Kate Winslet plays Detective Mare Sheehan, a divorced mother who is overworked and hasn’t come to terms with her own son’s suicide. For her, personal and professional lives are the same thing. She’s never off the clock. She doesn’t censor what she says to anyone whether she’s investigating a death or talking to one of her former High School Basketball teammates. When she’s not dealing with the pressures of being a single mother, a single grandparent, and a detective that’s seemingly blamed for the lack of progress in a missing person’s case, Mare is attempting to interact with a world she’d sooner avoid. Easttown still views her as a hero (they call her “Miss Lady Hawk”) for hitting the game-winning shot to win the state title in High School, but all she can see is her shortcomings. She meets a local creative writing professor named Richard Ryan (Guy Pearce) in the first episode and they immediately have a connection. Ryan is attracted to her by Mare sees him as a means to an end. Perhaps there’s more to Ryan’s story than we realize?
Casting Jean Smart as Mare’s mother is a stroke of genius. The chemistry they have throughout the series injects just the right amount of comedy that gives the show the balance other crime dramas lack. It also speaks to how Mare is coping with everything that’s been occurring in her life of the last year. There’s a line in the episode where Sheehan goes off on her mom for always being around and she calmly responds back. Something tells me if that happens again that the result could be very different.

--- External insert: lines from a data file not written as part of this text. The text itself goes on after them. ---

L-serine biosynthesis I

Source: MetaCyc pathway diagram

Identifier: SERSYN-PWY

Processes:
1. NAD+ + 3-phospho-D-glycerate <=> 3-phosphooxypyruvate + H+ + NADH
   catalysed by: SerA (inhibited by gly, ser); 3-PGDH; 3-phosphoglycerate dehydrogenase [chloroplast]; 3-phosphoglycerate dehydrogenase
2. glu + 3-phosphooxypyruvate <=> 2-oxoglutarate + 3-phospho-L-serine
   catalysed by: phosphoserine aminotransferase 1; SerC; PSAT; phosphoserine aminotransferase [chloroplast]
3. 3-phospho-L-serine + H2O => ser + phosphate
   catalysed by: AphA; phosphoserine phosphatase; PhoA; 3-phosphoserine phosphatase [chloroplast] (inhibited by ser [chloroplast]); SerB (needs or is activated by Mg2+) (inhibited by ser, fluoride)
Decreased, HSD17B10 expression
Key event 140, AOP-Wiki

Level of organisation: Cellular
Cell type: hepatocyte
Component: process gene expression (GO:0010467), object 3-hydroxyacyl-CoA dehydrogenase type-2 (PR:000008774), action decreased
Upstream events: Decreased, PPAR-alpha activation; Decreased, PPAR-beta activation; Decreased, PPAR-gamma activation
Downstream events: Decreased, 3-hydroxyacyl-CoA dehydrogenase type-2 activity

Part of:
- Peroxisomal Fatty Acid Beta-Oxidation Inhibition Leading to Steatosis (AOP 36, as key event)
Regulon: MYB37 regulon
Species: Arabidopsis thaliana
Database: ATRM (Arabidopsis Transcriptional Regulatory Map)
Regulator gene: AT5G23000, myb domain protein 37

Activated targets (3):
- AS1 (AT2G37630), myb-like HTH transcriptional regulator family protein: PMID 16473968
- ANT (AT4G37750), Integrase-type DNA-binding superfamily protein: PMID 16473968
- CUC2 (AT5G53950), NAC (No Apical Meristem) domain transcriptional regulator superfamily protein: PMID 16473968

Repressed targets (2):
- APX1 (AT1G07890), ascorbate peroxidase 1: PMID 15308753
- DHAR1 (AT1G19570), dehydroascorbate reductase: PMID 15308753
Possible Mus musculus genes, matched automatically to the figure's text: Txnip, ci, Bdh1, Cpt2

Caption: TXNIP deficiency disrupts mitochondrial fuel selection. During periods of carbohydrate deprivation, up-regulation of TXNIP serves to limit glucose transport into skeletal muscle and promote mitochondrial oxidation of alternative fuels. TXNIP deficiency enhances glucose uptake and flux through both glycolysis and the pentose phosphate pathway. Despite this shift to glycolytic metabolism, respiratory function of the ETC remains intact, thereby permitting transfer of glucose-derived NADH to complex I via the malate/aspartate shuttle. Diminished protein expression and activities of specific mitochondrial dehydrogenase enzymes lowers muscle capacity for oxidizing lactate, fatty acid, amino acid, and ketones, thus disrupting adaptive mitochondrial fuel switching in response to starvation and exercise. Key: metabolites affected by TXNIP deficiency are indicated in red (increased) and blue (decreased). Abbreviations: AcAc, acetoacetate; α-KG, α-ketoglutarate dehydrogenase; AST, apartate aminotransferase; BHB, β-hydroxybutyrate; BDH1, β-hydroxybutyrate dehydrogenase; CACT, carnitine acylcarnitine translocase; CPT1 and CPT2, carnitine palmitoyltransferase 1 and 2; DHAP, dihydroxyacetone phosphate; G-6-P, glucose 6-phosphate; GDH, glutamate dehydrogenase; GPx, glutathione peroxidase; ICD3, NAD+-dependent isocitrate dehydrogenase; LCAC, long chain acylcarnitine; LCFA-CoA, long chain fatty acid acyl-CoA; LDH1, lactate dehydrogenase 1; LDH5, lactate dehydrogenase 5; MDH, malate dehydrogenase; NOX, NADPH oxidase; PDH, pyruvate dehydrogenase; PPP, pentose phosphate pathway.
Paper: Targeted Metabolomics Connects Thioredoxin-interacting Protein (TXNIP) to Mitochondrial Fuel Selection and Regulation of Specific Oxidoreductase Enzymes in Skeletal Muscle. Karen L. DeBalsi, et al. J Biol Chem. 2014 Mar 21;289(12):8106-8120. PMC3961642, F8
Pathway figure: TXNIP deficiency disrupts mitochondrial fuel selection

This is the second most important moment in episode one but it does us a glimpse into who Mare is. She happens to be driving by and sees someone breaking into Beth Hanlon’s home (Chinasa Ogbuagu) and immediately spring into action only to find the prowler is her strung-out brother. Beth wants to kill him but Mare intercedes explaining that he was looking for things to sell cause his heat had been turned off. Now after this interaction, one would think that this where we see Detective Sheehan show some compassion towards her brother but Mare keeps that same matter-of-fact tone with him explaining his options. It seems life has beaten her down so much that any level of compassion is reserved for her grandson and that’s it. Is it because that’s Mare’s only connection to her son who has since passed? It’s as if the circumstances of the last year have made her numb.

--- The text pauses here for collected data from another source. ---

Regulon: FnrN regulon
Species: Magnetospirillum magnetotacticum MS-1
Database: RegPrecise 3
Biological process: Oxidative stress response; Nitrogen fixation
Effector: Oxygen
Regulator family: CRP
Regulator locus tag: Magn03010404
Regulog: FnrN - Rhodospirillales
Regulator type: Transcription factor
Regulation mode: activator (repressor)
Size: 4 genes in 2 operons
Method: comparative genomics reconstruction; positions are relative to the first gene's start codon

Regulated operons:
Operon cycA
  Site: GACTTGACCTTGCTCAATGC at -77 (score 5.9)
  cycA (Magn03010752): Cytochrome c4 precursor
Operon ccoN-ccoO-ccoP
  Site: ACTTTGATATATGTCAATGG at -161 (score 5)
  ccoN (Magn03010411): Cytochrome c oxidase subunit CcoN (EC 1.9.3.1)
  ccoO (Magn03010410): Cytochrome c oxidase subunit CcoO (EC 1.9.3.1)
  ccoP (Magn03010409): Cytochrome c oxidase subunit CcoP (EC 1.9.3.1)
468. v477 Grb2:Sos +  (ErbB1:ErbB4)#P:GAP:(Shc#P)  -> (ErbB1:ErbB4)#P:GAP:(Shc#P):Grb2:Sos  k41 kd41: Grb2:Sos + (ErbB1:ErbB4)_P:GAP:(Shc_P) [plasma membrane] <=> (ErbB1:ErbB4)_P:GAP:(Shc_P):Grb2:Sos [plasma membrane]
   rate = k41 * c30 * c182 - kd41 * c200
469. v478 Grb2:Sos +  (ErbB1:ErbB2)#P:GAP:(Shc#P)  -> (ErbB1:ErbB2)#P:GAP:(Shc#P):Grb2:Sos  k41 kd41: Grb2:Sos + (ErbB1:ErbB2)_P:GAP:(Shc_P) [endosomal membrane] <=> (ErbB1:ErbB2)_P:GAP:(Shc_P):Grb2:Sos [endosomal membrane]
   rate = k41 * c30 * c183 - kd41 * c201
470. v479 Grb2:Sos +  (ErbB1:ErbB3)#P:GAP:(Shc#P)  -> (ErbB1:ErbB3)#P:GAP:(Shc#P):Grb2:Sos  k41 kd41: Grb2:Sos + (ErbB1:ErbB3)_P:GAP:(Shc_P) [endosomal membrane] <=> (ErbB1:ErbB3)_P:GAP:(Shc_P):Grb2:Sos [endosomal membrane]
   rate = k41 * c30 * c184 - kd41 * c202
471. v480 Grb2:Sos +  (ErbB1:ErbB4)#P:GAP:(Shc#P)  -> (ErbB1:ErbB4)#P:GAP:(Shc#P):Grb2:Sos  k41 kd41: Grb2:Sos + (ErbB1:ErbB4)_P:GAP:(Shc_P) [endosomal membrane] <=> (ErbB1:ErbB4)_P:GAP:(Shc_P):Grb2:Sos [endosomal membrane]
   rate = k41 * c30 * c185 - kd41 * c203
472. v481 Grb2:Sos +  2(ErbB2)#P:GAP:(Shc#P)  -> 2(ErbB2)#P:GAP:(Shc#P):Grb2:Sos  k41 kd41: Grb2:Sos + 2(ErbB2)_P:GAP:(Shc_P) [plasma membrane] <=> 2(ErbB2)_P:GAP:(Shc_P):Grb2:Sos [plasma membrane]
   rate = k41 * c30 * c297 - kd41 * c303
473. v482 Grb2:Sos +  2(ErbB2)#P:GAP:(Shc#P)  -> 2(ErbB2)#P:GAP:(Shc#P):Grb2:Sos  k41 kd41: Grb2:Sos + 2(ErbB2)_P:GAP:(Shc_P) [endosomal membrane] <=> 2(ErbB2)_P:GAP:(Shc_P):Grb2:Sos [endosomal membrane]
   rate = k41 * c30 * c299 - kd41 * c305
474. v483 Grb2:Sos +  (ErbB3:ErbB2)#P:GAP:(Shc#P)  -> (ErbB3:ErbB2)#P:GAP:(Shc#P):Grb2:Sos  k41 kd41: Grb2:Sos + (ErbB3:ErbB2)_P:GAP:(Shc_P) [plasma membrane] <=> (ErbB3:ErbB2)_P:GAP:(Shc_P):Grb2:Sos [plasma membrane]
   rate = k41 * c30 * c351 - kd41 * c363
475. v484 Grb2:Sos +  (ErbB3:ErbB2)#P:GAP:(Shc#P)  -> (ErbB3:ErbB2)#P:GAP:(Shc#P):Grb2:Sos  k41 kd41: Grb2:Sos + (ErbB3:ErbB2)_P:GAP:(Shc_P) [endosomal membrane] <=> (ErbB3:ErbB2)_P:GAP:(Shc_P):Grb2:Sos [endosomal membrane]
   rate = k41 * c30 * c353 - kd41 * c365
476. v485 Grb2:Sos +  (ErbB4:ErbB2)#P:GAP:(Shc#P)  -> (ErbB4:ErbB2)#P:GAP:(Shc#P):Grb2:Sos  k41 kd41: Grb2:Sos + (ErbB4:ErbB2)_P:GAP:(Shc_P) [plasma membrane] <=> (ErbB4:ErbB2)_P:GAP:(Shc_P):Grb2:Sos [plasma membrane]
   rate = k41 * c30 * c354 - kd41 * c366
477. v486 Grb2:Sos +  (ErbB4:ErbB2)#P:GAP:(Shc#P)  -> (ErbB4:ErbB2)#P:GAP:(Shc#P):Grb2:Sos  k41 kd41: Grb2:Sos + (ErbB4:ErbB2)_P:GAP:(Shc_P) [endosomal membrane] <=> (ErbB4:ErbB2)_P:GAP:(Shc_P):Grb2:Sos [endosomal membrane]
   rate = k41 * c30 * c356 - kd41 * c368
478. v487 Pase1 +  (Raf#P)_i  -> (Raf#P:Pase1)_i  k42 kd42: Pase1 + (Raf_P)_i <=> (Raf_P:Pase1)_i
   rate = k42 * c44 * c72 - kd42 * c73
479. v488 Pase1 +  Raf#P  -> Raf#P:Pase1  k42 kd42: Pase1 + Raf_P <=> Raf_P:Pase1
   rate = k42 * c44 * c45 - kd42 * c46
480. v489 Raf +  Pase1  -> Raf#P:Pase1  k43 kd43: Raf + Pase1 <=> Raf_P:Pase1
   rate = k43 * c41 * c44 - kd43 * c46
481. v490 Raf +  Pase1  -> (Raf#P:Pase1)_i  k43 kd43: Raf + Pase1 <=> (Raf_P:Pase1)_i
   rate = k43 * c41 * c44 - kd43 * c73
482. v491 (Raf#P)_i +  (MEK#P)_i  -> (MEK#P:Raf#P)_i  k44 kd52: (Raf_P)_i + (MEK_P)_i <=> (MEK_P:Raf_P)_i
   rate = k44 * c72 * c75 - kd52 * c76
483. v492 MEK +  (Raf#P)_i  -> (MEK:Raf#P)_i  k44 kd52: MEK + (Raf_P)_i <=> (MEK:Raf_P)_i
   rate = k44 * c47 * c72 - kd52 * c74
484. v493 MEK +  Raf#P  -> MEK:Raf#P  k44 kd52: MEK + Raf_P <=> MEK:Raf_P
   rate = k44 * c47 * c45 - kd52 * c48
485. v494 MEK#P +  Raf#P  -> MEK#P:Raf#P  k44 kd52: MEK_P + Raf_P <=> MEK_P:Raf_P
   rate = k44 * c49 * c45 - kd52 * c50
486. v495 MEK#P +  Raf#P  -> MEK:Raf#P  k45 kd45: MEK_P + Raf_P <=> MEK:Raf_P
   rate = k45 * c49 * c45 - kd45 * c48
487. v496 (MEK#P)_i +  (Raf#P)_i  -> (MEK:Raf#P)_i  k45 kd45: (MEK_P)_i + (Raf_P)_i <=> (MEK:Raf_P)_i
   rate = k45 * c75 * c72 - kd45 * c74
488. v497 MEK#P#P +  Raf#P  -> MEK#P:Raf#P  k47 kd47: MEK_PP + Raf_P <=> MEK_P:Raf_P
   rate = k47 * c51 * c45 - kd47 * c50
489. v498 (Raf#P)_i +  (MEK#P#P)_i  -> (MEK#P:Raf#P)_i  k47 kd47: (Raf_P)_i + (MEK_PP)_i <=> (MEK_P:Raf_P)_i
   rate = k47 * c72 * c77 - kd47 * c76
490. v499 (MEK#P#P)_i +  Pase2  -> (MEK#P#P:Pase2)_i  k48 kd48: (MEK_PP)_i + Pase2 <=> (MEK_PP:Pase2)_i
   rate = k48 * c77 * c53 - kd48 * c78
491. v500 MEK#P#P +  Pase2  -> MEK#P#P:Pase2  k48 kd48: MEK_PP + Pase2 <=> MEK_PP:Pase2
   rate = k48 * c51 * c53 - kd48 * c52
492. v501 MEK#P +  Pase2  -> MEK#P#P:Pase2  k49 kd49: MEK_P + Pase2 <=> MEK_PP:Pase2
   rate = k49 * c49 * c53 - kd49 * c52
493. v502 MEK +  Pase2  -> MEK#P:Pase2  k49 kd49: MEK + Pase2 <=> MEK_P:Pase2
   rate = k49 * c47 * c53 - kd49 * c54
494. v503 MEK +  Pase2  -> (MEK#P:Pase2)_i  k49 kd49: MEK + Pase2 <=> (MEK_P:Pase2)_i
   rate = k49 * c47 * c53 - kd49 * c79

Erin’s (Cailee Spaeny) best friend Jess (Ruby Cruz) seems all too eager to get her ready for this date she has with someone in the woods. Is she in on it? Again, there’s nothing in this first episode which would give me any indication otherwise but what friend would encourage another to just go hang out in the woods and meet some guy. To make matters worse, Jess’s mother ends up doing her makeup. Really? But, just something to examine as the show unfolds. Is Jess somehow involved in what happens to Erin?

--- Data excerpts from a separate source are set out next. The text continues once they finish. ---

CDK2: innate immunity interactions
Curated in InnateDB. Organism: Homo sapiens.

CDK2 physically associates with ACO2 (physical association). coimmunoprecipitation, embryonic stem cell line, PMID 21319273
CDK2 physically associates with AHCY (physical association). coimmunoprecipitation, embryonic stem cell line, PMID 21319273
CDK2 physically associates with ATP5A1 (physical association). coimmunoprecipitation, embryonic stem cell line, PMID 21319273
CDK2 physically associates with ATP5B (physical association). coimmunoprecipitation, embryonic stem cell line, PMID 21319273
CDK2 physically associates with ATP5D (physical association). coimmunoprecipitation, embryonic stem cell line, PMID 21319273
CDK2 physically associates with ATP5F1 (physical association). coimmunoprecipitation, embryonic stem cell line, PMID 21319273
CDK2 physically associates with ATP5L (physical association). coimmunoprecipitation, embryonic stem cell line, PMID 21319273
CDK2 physically associates with ATP5O (physical association). coimmunoprecipitation, embryonic stem cell line, PMID 21319273
CDK2 physically associates with BZW1 (physical association). coimmunoprecipitation, embryonic stem cell line, PMID 21319273
CDK2 physically associates with CALR (physical association). coimmunoprecipitation, embryonic stem cell line, PMID 21319273
CDK2 physically associates with CASP3 (physical association). coimmunoprecipitation, embryonic stem cell line, PMID 21319273
CDK2 physically associates with CYCS (physical association). coimmunoprecipitation, embryonic stem cell line, PMID 21319273
CDK2 physically associates with FUBP1 (physical association). coimmunoprecipitation, embryonic stem cell line, PMID 21319273
CDK2 physically associates with GOT2 (physical association). coimmunoprecipitation, embryonic stem cell line, PMID 21319273
CDK2 physically associates with HADHA (physical association). coimmunoprecipitation, embryonic stem cell line, PMID 21319273
CDK2 physically associates with HADHB (physical association). coimmunoprecipitation, embryonic stem cell line, PMID 21319273
CDK2 physically associates with HMGA1 (physical association). coimmunoprecipitation, embryonic stem cell line, PMID 21319273
CDK2 physically associates with HMGB1 (physical association). coimmunoprecipitation, embryonic stem cell line, PMID 21319273
CDK2 physically associates with HMGB2 (physical association). coimmunoprecipitation, embryonic stem cell line, PMID 21319273
CDK2 physically associates with HSPD1 (physical association). coimmunoprecipitation, embryonic stem cell line, PMID 21319273
CDK2 physically associates with LMNA (physical association). coimmunoprecipitation, embryonic stem cell line, PMID 21319273
CDK2 physically associates with MATR3 (physical association). coimmunoprecipitation, embryonic stem cell line, PMID 21319273
CDK2 physically associates with MDH2 (physical association). coimmunoprecipitation, embryonic stem cell line, PMID 21319273
CDK2 physically associates with MRPL43 (physical association). coimmunoprecipitation, embryonic stem cell line, PMID 21319273
CDK2 physically associates with MSH2 (physical association). coimmunoprecipitation, embryonic stem cell line, PMID 21319273
CDK2 physically associates with MT-CO2 (physical association). coimmunoprecipitation, embryonic stem cell line, PMID 21319273
CDK2 physically associates with OAT (physical association). coimmunoprecipitation, embryonic stem cell line, PMID 21319273
CDK2 physically associates with PARP1 (physical association). coimmunoprecipitation, embryonic stem cell line, PMID 21319273
CDK2 physically associates with PRKDC (physical association). coimmunoprecipitation, embryonic stem cell line, PMID 21319273
CDK2 physically associates with PRMT1 (physical association). coimmunoprecipitation, embryonic stem cell line, PMID 21319273
CDK2 physically associates with PUF60 (physical association). coimmunoprecipitation, embryonic stem cell line, PMID 21319273
CDK2 physically associates with SAP18 (physical association). coimmunoprecipitation, embryonic stem cell line, PMID 21319273
CDK2 physically associates with SFPQ (physical association). coimmunoprecipitation, embryonic stem cell line, PMID 21319273
CDK2 physically associates with SLC25A3 (physical association). coimmunoprecipitation, embryonic stem cell line, PMID 21319273
CDK2 physically associates with SLC25A4 (physical association). coimmunoprecipitation, embryonic stem cell line, PMID 21319273
CDK2 physically associates with SMARCA5 (physical association). coimmunoprecipitation, embryonic stem cell line, PMID 21319273
CDK2 physically associates with SMC1A (physical association). coimmunoprecipitation, embryonic stem cell line, PMID 21319273
CDK2 physically associates with SMC3 (physical association). coimmunoprecipitation, embryonic stem cell line, PMID 21319273
CDK2 physically associates with SMC4 (physical association). coimmunoprecipitation, embryonic stem cell line, PMID 21319273
CDK2 physically associates with SUB1 (physical association). coimmunoprecipitation, embryonic stem cell line, PMID 21319273
CDK2 physically associates with SUPT16H (physical association). coimmunoprecipitation, embryonic stem cell line, PMID 21319273
CDK2 physically associates with TOP1 (physical association). coimmunoprecipitation, embryonic stem cell line, PMID 21319273
CDK2 physically associates with TPT1 (physical association). coimmunoprecipitation, embryonic stem cell line, PMID 21319273
CDK2 physically associates with TRIM28 (physical association). coimmunoprecipitation, embryonic stem cell line, PMID 21319273
CDK2 physically associates with TUFM (physical association). coimmunoprecipitation, embryonic stem cell line, PMID 21319273
CDK2 physically associates with UBA1 (physical association). coimmunoprecipitation, embryonic stem cell line, PMID 21319273
CDK2 physically associates with VDAC1 (physical association). coimmunoprecipitation, embryonic stem cell line, PMID 21319273
CDK2 physically associates with VDAC2 (physical association). coimmunoprecipitation, embryonic stem cell line, PMID 21319273
CDK2 physically associates with XRCC5 (physical association). coimmunoprecipitation, embryonic stem cell line, PMID 21319273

Could Erin’s Dad be the one who did this? He’s clearly frustrated with her and a bit of an alcoholic as well. Even when it appears that he’s trying to be her father and doesn’t allow her to take the truck, he throws in a comment about how she scratched it up last time and nothing about staying safe. Is he that checked out after Erin’s mother died? What raised suspicions is how on the night she went to woods, he went out as well and came home the next morning. Is it a mere coincidence that the night his daughter dies that he’s just out about town or is there more to it?